Most studies show that consistent outperformance over successive years is very difficult to achieve, particularly in developed markets where the accessibility of information levels the playing field.
This could stem from a number of reasons. Perhaps the outperformance was more luck than skill in the first place, perhaps the market environment changed and that turned a successful strategy into one unsuited to the market ecology; or perhaps managers just becomes less interested as they make more money.
However one can better make the case for using active managers in the less efficient emerging markets, where the scope for expert knowledge to influence returns is greater.
The implication of this is that an intelligent blend of active and passive managers should provide the most risk-efficient net returns. But is this right?
In a sense this is somewhat heretical: unusually (we believe uniquely) we actually ask clients if they believe that the skills of the investment industry are worth paying for – not a question often posed in professional services.

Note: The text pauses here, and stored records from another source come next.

# Alginic acid (NF)
KEGG drug D02324

[Properties]
  Formula: (C6H8O6)n

[Efficacy]
  Pharmaceutic aid (emulsifying, tablet binder)

[Class]
  Gastrointestinal agent
  DG01975  Agents for peptic ulcer
  DG02008  Gastric mucosal protectant

[Classification]
  Anatomical Therapeutic Chemical (ATC) classification > A ALIMENTARY TRACT AND METABOLISM > A02 DRUGS FOR ACID RELATED DISORDERS > A02B DRUGS FOR PEPTIC ULCER AND GASTRO-OESOPHAGEAL REFLUX DISEASE (GORD) > A02BX Other drugs for peptic ulcer and gastro-oesophageal reflux disease (GORD) > A02BX13 Alginic acid
  Drug groups > Gastrointestinal agent > DG01975  Agents for peptic ulcer > DG02008  Gastric mucosal protectant > DG00028  Alginic acid

[Comment]
  Same as: C01768
  ATC code: A02BX13
  Chemical structure group: DG00028
  Product (DG00028): D03336<JP>

[Cross-references]
  CAS: 9005-32-7
  PubChem: 7849383
  ChEBI: 17548 7765
  J-GLOBAL: J209.118F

And there is no doubt that opinions are strongly divided on active management. It is not our role to force our opinions on clients: there are many ways to manage money, and it is important to be flexible and construct portfolios for clients with which they are emotionally comfortable, rather than to push dogmatic perspectives on them ... particularly when these are substantially open to question.
It is much better to give clients an investment portfolio they are comfortable with – this will help them to reduce behavioural biases and to make better investment decisions through the cycle.
For example, if I have a low belief in skill then paying for active management may make me particularly stressed in bad markets, when I feel the premium can be least afforded. On the other hand, if I am a high belief in skill investor, I may feel that it is only by paying for active management that I can protect myself from the markets to some degree.
Either way, the more comfortable I am with my portfolio, the more I’ll be able to stick with it through bad times.
Clearly, talking to low belief in skill investors about a blended active and passive approach can present some challenges. They are more likely to view managers as a source of underperformance rather than a source of outperformance. For those who are believers, of course, the effectiveness of manager selection and due diligence becomes paramount.
Understanding your client’s attitudes will help build a portfolio that more appropriately reflects the costs that the client is prepared to pay.
Crucially this builds a transparent relationship that both client and adviser should appreciate over the long term through both positive and less rewarding times.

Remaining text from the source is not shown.